What the task asks: Output should begin at the line holding "Caption: Supplemental table 1" and end at the last line of the entries; print those lines verbatim and no others.

Stored data:
Source: Rummagene, which extracts columns of genes from supplementary tables. Genes are given as human symbols even where the study used another organism, and not in the table's order.

Genes (142): ABCA13 ABCA6 ACAD8 ADH1C ADRB2 AGR2 AKR1C1 ALDH2 ALPL ANKRD36C ARHGAP26 ASPH AZGP1 BCAP29 BCL2L15 BID BIK BIRC3 BPIFB1 C3 CCL20 CCL28 CD177 CD74 CDC42EP5 CEBPD CHPT1 COL9A2 COMTD1 CPD CRYM CSF3 CSTB CXCL1 CXCL17 CXCL3 CXCL5 CXCL6 CXCL8 CXXC4 CYBA CYP24A1 CYP4X1 DEFB4A DOC2B DUOX2 ENTPD5 FAM3D FCGBP FCRL2 FEZ1 FNDC3B GCH1 GGT6 GLYATL2 GUK1 HIPK2 HLA-DMA HLA-DQB1 HLA-DRA HLA-DRB1 HLA-DRB5 HS3ST1 ID1 IDO1 IGFBP3 IKBKE IL19 IRAK3 KCNE3 KMO KYNU LCN2 LGALS2 LIMD2 LPGAT1 LRG1 LRRC55 LTF LYN MET MIA MPV17L MT2A MUC5B MUCL1 NCMAP NCOA7 NFKBIA NFKBIZ NOS2 NUDT8 PAPSS2 PARM1 PDE8A PDZK1IP1 PGCKA1 PGLYRP4 PIGH PIGR PIK3IP1 PIM3 PISD PKIB PLEKHG7 PPP2R5A PRRX2 RAB27A RDH10 RNF145 RNF152 RNF183 S100A7 S100A9 SAA1 SAA2 SAA4 SDR16C5 SERPINB10 SERPINB4 SGK1 SLC26A2 SLC26A4 SLC40A1 SLC5A1 SLC5A8 SLC6A14 SLC6A20 SMIM31 SOD2 SRD5A3 STEAP2 TCN1 TNFSF10 TNIP3 TST UGP2 VMO1 WFDC2 ZC3H12A ZC3H12C ZG16B
Column: jciinsight-7-164944-s235.xlsx-Sheet1-Supplementary_Table_151_transcripts_induced_in_nonCF_and_CF_cells_treated_with_TNFaIL17_as_shown_in_the_heat_map_supplementary_Figure_3
Caption: Supplemental table 1

Paper: PMC9746827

Your response:
Caption: Supplemental table 1

Paper: PMC9746827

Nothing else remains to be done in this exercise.